In Pensiv, a file is not just a storage unit.
Each file is a unit of thought with a specific role in the project.
Choosing a file type is
not choosing a format;
it’s deciding how you’ll work with this thought.
As flowing text,
as placed structure,
as explored relationships,
or as fixed reference.
Pensiv separates these roles by file type.

When do you need file types?

You don’t need to worry about it at first.
It starts to matter when:
  • You have more and more documents
  • You keep repeating the same setting in different documents
  • The text grows but the structure is hard to see
Then you ask:
Is this thought text, structure, relationship, or reference?
That question is how you choose the file type.

Main file types in Pensiv

Pensiv has five main file types.
Each has a different role.

Document (Docs)

Where you turn thoughts into sentences
and finish them in one context.
  • Scene
  • Episode
  • Draft
  • Planning doc
Documents handle flow and narrative.

Sheet

A file that fixes information you’ll refer to again and again.
  • Character
  • Place
  • Event
  • Item
Sheets are closer to definition than to description.

Plotboard

Where you arrange the flow of a story or plan
as structural units.
  • Act structure
  • Scene order
  • Step design
The plotboard makes you think
”where will it sit?” before “what will I write?”

Canvas

Where you experiment visually with relationships
between people, events, and ideas.
  • Emotional flow
  • Relationship map
  • How settings conflict
The canvas connects and arranges thoughts.

Notes

Where you capture thoughts that aren’t organized yet.
  • Idea sketches
  • Hypotheses
  • Temporary memos
Notes keep things before they’re “finished.”

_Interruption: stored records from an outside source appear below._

Reduced, Swimming performance
Key event 1005, AOP-Wiki

Level of organisation: Individual
Component: process aquatic locomotion (NBO:0000371), action decreased
Upstream events: Reduced, Posterior swim bladder inflation; Reduced, Anterior swim bladder inflation; Notochord distortion or malformations; Inhibition, Fin regeneration; Increased, Ataxia, paralysis, or hyperactivity
Downstream events: Increased Mortality; Growth, reduction; Decreased, survival; Decrease, Population growth rate; Increase, nerve spasm
Taxa (evidence): zebrafish (high), teleost fish (high), fathead minnow (high)
Life stages: Larvae (moderate), Juvenile (moderate), Adult (moderate)
Sex: Unspecific (high)

Part of:
- Deiodinase 2 inhibition leading to increased mortality via reduced posterior swim bladder inflation (AOP 155, as key event)
- Deiodinase 2 inhibition leading to increased mortality via reduced anterior swim bladder inflation (AOP 156, as key event)
- Deiodinase 1 inhibition leading to increased mortality via reduced posterior swim bladder inflation (AOP 157, as key event)
- Deiodinase 1 inhibition leading to increased mortality via reduced anterior swim bladder inflation (AOP 158, as key event)
- Thyroperoxidase inhibition leading to increased mortality via reduced anterior swim bladder inflation (AOP 159, as key event)
- Inhibition of lysyl oxidase leading to enhanced chronic fish toxicity (AOP 242, as key event)
- Glucocorticoid Receptor Agonism Leading to Impaired Fin Regeneration (AOP 334, as key event)
- Thyroid Peroxidase Inhibition Leading to Reduced, Swimming Performance via Hypomyelination (AOP 605, as key event)
- Thyroid Hormone Excess Leading to Reduced, Swimming Performance via Hypomyelination (AOP 608, as key event)
- Behavioral abnormalities due to increased expression of dopamine transporter and receptor-related genes (AOP 611, as key event)

How it works:
Adequate swimming performance in fish is essential for behaviour such as foraging, predator avoidance and reproduction.

How it is measured or detected:
For fish larvae, automated observation and tracking systems are commercially available and increasingly used for measuring swimming performance including distance travelled, duration of movements, swimming speed, etc. This kind of measurements is often included in publications describing effects of chemicals in zebrafish larvae (Hagenaars et al., 2014; Stinckens et al., 2016; Vergauwen et al., 2015).
For juvenile and adult fish, measurements of swim performance vary. However, in some circumstances, swim tunnels have been used to measure various data (Fu et al., 2013).
Little and Finger (1990) discussed swimming behavior as an indicator of sublethal toxicity in fish.

Taxonomic applicability:
Taxonomic: Importance of swimming performance for natural behaviour is generally applicable to fish and tho other taxa that rely on swimming to support vital behaviours.
Life stage: Importance of swimming performance for natural behaviour is generally applicable across all free-swimming life stages, i.e., post-embryonic life stages.
Sex: Importance of swimming performance for natural behaviour is generally applicable across sexes.

References:
Fu C, Cao ZD, Fu SJ. 2013. The effects of caudal fin loss and regeneration on the swimming performance of three cyprinid fish species with different swimming capactities. The Journal of Experimental Biology 216:3164-3174. doi:10.1242/jeb.084244
Hagenaars, A., Stinckens, E., Vergauwen, L., Bervoets, L., Knapen, D., 2014. PFOS affects posterior swim bladder chamber inflation and swimming performanceof zebrafish larvae. Aquat. Toxicol. 157, 225–235.
Little EE, Finger SE. 1990. Swimming behavior as an indicator of sublethal toxicity in fish. Environmental Toxicology and Chemistry. 9(1):13-19.
Stinckens, E., Vergauwen, L., Schroeder, A.L., Maho, W., Blackwell, B., Witter, H.,Blust, R., Ankley, G.T., Covaci, A., Villenueve, D.L., Knapen, D., 2016. Disruption of thyroid hormone balance after 2-mercaptobenzothiazole exposure causes swim bladder inflation impairment—part II: zebrafish. Aquat. Toxicol. 173:204-17.
Vergauwen, Lucia; Nørgaard Schmidt, Stine; Maho, Walid; Stickens, Evelyn; Hagenaars, An; Blust, Ronny; Mayer, Philipp; Covaci, Adrian; Knapen, Dries. 2014. A high throughput passive dosing format for the Fish Embryo Acute Toxicity test. Chemosphere. 139: 9-17.
APC membrane recruitment protein 1
KEGG ortholog K19407
Symbol: AMER1

Diseases
- Osteopathia striata with cranial sclerosis (H00444)

Functional classification
- KEGG Orthology (KO) > Not Included in Pathway or Brite > Unclassified: signaling and cellular processes > Structural proteins

Genes in model organisms
- Homo sapiens (human): AMER1
- Mus musculus (house mouse): Amer1
- Rattus norvegicus (rat): Amer1
- Danio rerio (zebrafish): amer1

Cross-references
- GO: 0008013 0005546

References
- Major MB et al. Wilms tumor suppressor WTX negatively regulates WNT/beta-catenin signaling. Science 316:1043-6 (2007) PMID:17510365
- Tanneberger K et al. Structural and functional characterization of the Wnt inhibitor APC membrane recruitment 1 (Amer1). J Biol Chem 286:19204-14 (2011) PMID:21498506
Reaction catalysed:
- (2E,6E)-farnesyl diphosphate = (1E,4E)-germacrene B + diphosphate
Rhea reactions: (2E,6E)-farnesyl diphosphate = (1E,4E)-germacrene B + diphosphate (RHEA:25444)
Cofactors recorded on its proteins: Mg(2+) (4), Mn(2+) (3), K(+) (1)
Pathways recorded on its proteins:
- Secondary metabolite biosynthesis; terpenoid biosynthesis (3)
- Terpene metabolism; oleoresin biosynthesis (1)

Swiss-Prot proteins (4 in 3 organisms):
- Abies grandis (Grand fir) (Pinus grandis): ag4 (O64404)
- Cannabis sativa (Hemp) (Marijuana): TPS16CC (A0A4Y5L9K3)
- Solanum habrochaites (Wild tomato) (Lycopersicon hirsutum): TPS9 (G8H5M7), SSTLH1 (Q9FQ27)

This is EC 4.2.3.71, (E,E)-germacrene B synthase.
Class: Lyases (EC 4.-.-.-) > Carbon-oxygen lyases (EC 4.2.-.-) > Acting on phosphates (EC 4.2.3.-)
Kinetic measurements of one enzymatic reaction
Lactobacillus casei: thymidylate synthase (EC 2.1.1.45), thyA (P00469). Source: Complete replacement set of amino acids at the C-terminus of thymidylate synthase: quantitative structure-activity relationship of mutants of an enzyme (PMID 1627545).
  forward direction; recombinant; pH 7.4, 30 °C; concentration(2-Mercaptoethanol) 0.075 M, kcat 0.013 s^-1, Km(5-Bromo-dUMP) 1.2e-05 M
  forward direction; kcat 0.01 s^-1, Km(5-Bromo-dUMP) 1.5e-05 M, concentration(2-Mercaptoethanol) 0.075 M
  forward direction; kcat 0.015 s^-1, concentration(2-Mercaptoethanol) 0.075 M, Km(5-Bromo-dUMP) 2.4e-05 M
  forward direction; Km(5-Bromo-dUMP) 1.2e-05 M, concentration(2-Mercaptoethanol) 0.075 M, kcat 0.008 s^-1
  forward direction; kcat 0.013 s^-1, concentration(2-Mercaptoethanol) 0.075 M, Km(5-Bromo-dUMP) 1.5e-05 M
  forward direction; concentration(2-Mercaptoethanol) 0.075 M, kcat 0.01 s^-1, Km(5-Bromo-dUMP) 2.2e-05 M
  forward direction; kcat 0.013 s^-1, Km(5-Bromo-dUMP) 1.6e-05 M, concentration(2-Mercaptoethanol) 0.075 M
  forward direction; Km(5-Bromo-dUMP) 1e-05 M, concentration(2-Mercaptoethanol) 0.075 M, kcat 0.008 s^-1
Lactobacillus casei: thymidylate synthase (EC 2.1.1.45), thyA (P00469). Source: Partial restoration of activity to Lactobacillus casei thymidylate synthase following inactivation by domain deletion (PMID 8180187).
  forward direction; concentration(5-Bromo-dUMP) 3e-06 to 0.0002 M, kcat 0.00011 ± 0.001 s^-1, Km(5-Bromo-dUMP) 5.1e-06 ± 5e-07 M, concentration(Enzyme) 1.5e-06 M
  forward direction; kcat 0.007 ± 0.001 s^-1, concentration(Enzyme) 1.5e-06 M, concentration(5-Bromo-dUMP) 3e-06 to 0.0002 M, Km(5-Bromo-dUMP) 1.8e-05 ± 2e-06 M
  forward direction; Km(5-Bromo-dUMP) 1.14e-05 ± 1.5e-06 M, concentration(Enzyme) 1.5e-06 M, kcat 0.007 ± 0.001 s^-1, concentration(5-Bromo-dUMP) 3e-06 to 0.0002 M
  forward direction; concentration(5-Bromo-dUMP) 3e-06 to 0.0002 M, Km(5-Bromo-dUMP) 4.1e-06 ± 4e-07 M, concentration(Enzyme) 1.5e-06 M, kcat 0.00016 ± 0.002 s^-1
  forward direction; kcat 0.004 ± 0.001 s^-1, concentration(Enzyme) 1.5e-06 M, Km(5-Bromo-dUMP) 1.7e-05 ± 1.6e-06 M, concentration(5-Bromo-dUMP) 3e-06 to 0.0002 M
  forward direction; Km(5-Bromo-dUMP) 1.71e-05 ± 2.3e-06 M, kcat 0.004 ± 0.001 s^-1, concentration(Enzyme) 1.5e-06 M, concentration(5-Bromo-dUMP) 3e-06 to 0.0002 M
Lactobacillus casei: thymidylate synthase (EC 2.1.1.45), thyA (P00469). Source: Role of the conserved tryptophan 82 of Lactobacillus casei thymidylate synthase (PMID 9383465).
  forward direction; rate law Michaelis-Menten; recombinant; pH 7.4, 22 °C; concentration(unknown compound) 2.1e-07 M, kcat/Km(5-Bromo-dUMP) 583.3 M^-1 s^-1, Km(5-Bromo-dUMP) 2.6e-05 M, kcat 0.01533 s^-1
  forward direction; kcat/Km(5-Bromo-dUMP) 2000 M^-1 s^-1, kcat 0.05167 s^-1, concentration(Enzyme) 2.1e-07 M, Km(5-Bromo-dUMP) 2.7e-05 M
  forward direction; concentration(Enzyme) 2.1e-07 M, Km(5-Bromo-dUMP) 3.4e-05 M, kcat 0.01833 s^-1, kcat/Km(5-Bromo-dUMP) 533.3 M^-1 s^-1
  forward direction; kcat/Km(5-Bromo-dUMP) 566.7 M^-1 s^-1, Km(5-Bromo-dUMP) 2.1e-05 M, concentration(Enzyme) 2.1e-07 M, kcat 0.01183 s^-1
  forward direction; kcat 0.004333 s^-1, kcat/Km(5-Bromo-dUMP) 616.7 M^-1 s^-1, Km(5-Bromo-dUMP) 7e-06 M, concentration(Enzyme) 2.1e-07 M
  forward direction; kcat/Km(5-Bromo-dUMP) 350 M^-1 s^-1, Km(5-Bromo-dUMP) 1.3e-05 M, concentration(Enzyme) 2.1e-07 M, kcat 0.0045 s^-1
  forward direction; kcat 0.03167 s^-1, kcat/Km(5-Bromo-dUMP) 533.3 M^-1 s^-1, Km(5-Bromo-dUMP) 5.9e-05 M, concentration(Enzyme) 2.1e-07 M
  forward direction; concentration(Enzyme) 2.1e-07 M, kcat 0.035 s^-1, kcat/Km(5-Bromo-dUMP) 716.7 M^-1 s^-1, Km(5-Bromo-dUMP) 4.9e-05 M
  forward direction; kcat/Km(5-Bromo-dUMP) 200 M^-1 s^-1, concentration(Enzyme) 2.1e-07 M, kcat 0.0165 s^-1, Km(5-Bromo-dUMP) 8.2e-05 M
  forward direction; kcat/Km(5-Bromo-dUMP) 350 M^-1 s^-1, kcat 0.0145 s^-1, concentration(Enzyme) 2.1e-07 M, Km(5-Bromo-dUMP) 4.1e-05 M
  forward direction; kcat 0.006667 s^-1, concentration(Enzyme) 2.1e-07 M, Km(5-Bromo-dUMP) 2.5e-05 M, kcat/Km(5-Bromo-dUMP) 266.7 M^-1 s^-1
  forward direction; concentration(Enzyme) 2.1e-07 M, kcat/Km(5-Bromo-dUMP) 76.67 M^-1 s^-1, Km(5-Bromo-dUMP) 2.6e-05 M, kcat 0.002 s^-1
  forward direction; concentration(Enzyme) 2.1e-07 M, kcat 0.001017 s^-1, Km(5-Bromo-dUMP) 1.2e-05 M, kcat/Km(5-Bromo-dUMP) 85 M^-1 s^-1

Reaction: 2 2-Mercaptoethanol + 5-Bromo-dUMP <-> Br- + dUMP + Hydroxyethyl disulfide (SABIO-RK)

File types are roles, not hierarchy

In Pensiv,
no file type is “above” or “central” by default.
Each type has a different job:
  • Document → center of narrative
  • Sheet → reference for information
  • Plotboard → frame for structure
  • Canvas → space to try relationships
  • Notes → temporary thinking space
One thought can
start in a document, move to the plotboard,
expand on the canvas,
and return to the document.
That movement is normal.

File types assume connections

Files in Pensiv are not isolated.
  • A document can reference a sheet
  • A plotboard card can link to a document
  • A canvas can place several files together
File types are not for splitting thoughts;
they’re for looking at the same thought from different angles.

Summary

Pensiv doesn’t ask “where do I write this?”
It asks:
What role should this thought have right now?
Once you see file types that way,
Pensiv stops being just an organizer
and becomes a system where thoughts move and connect.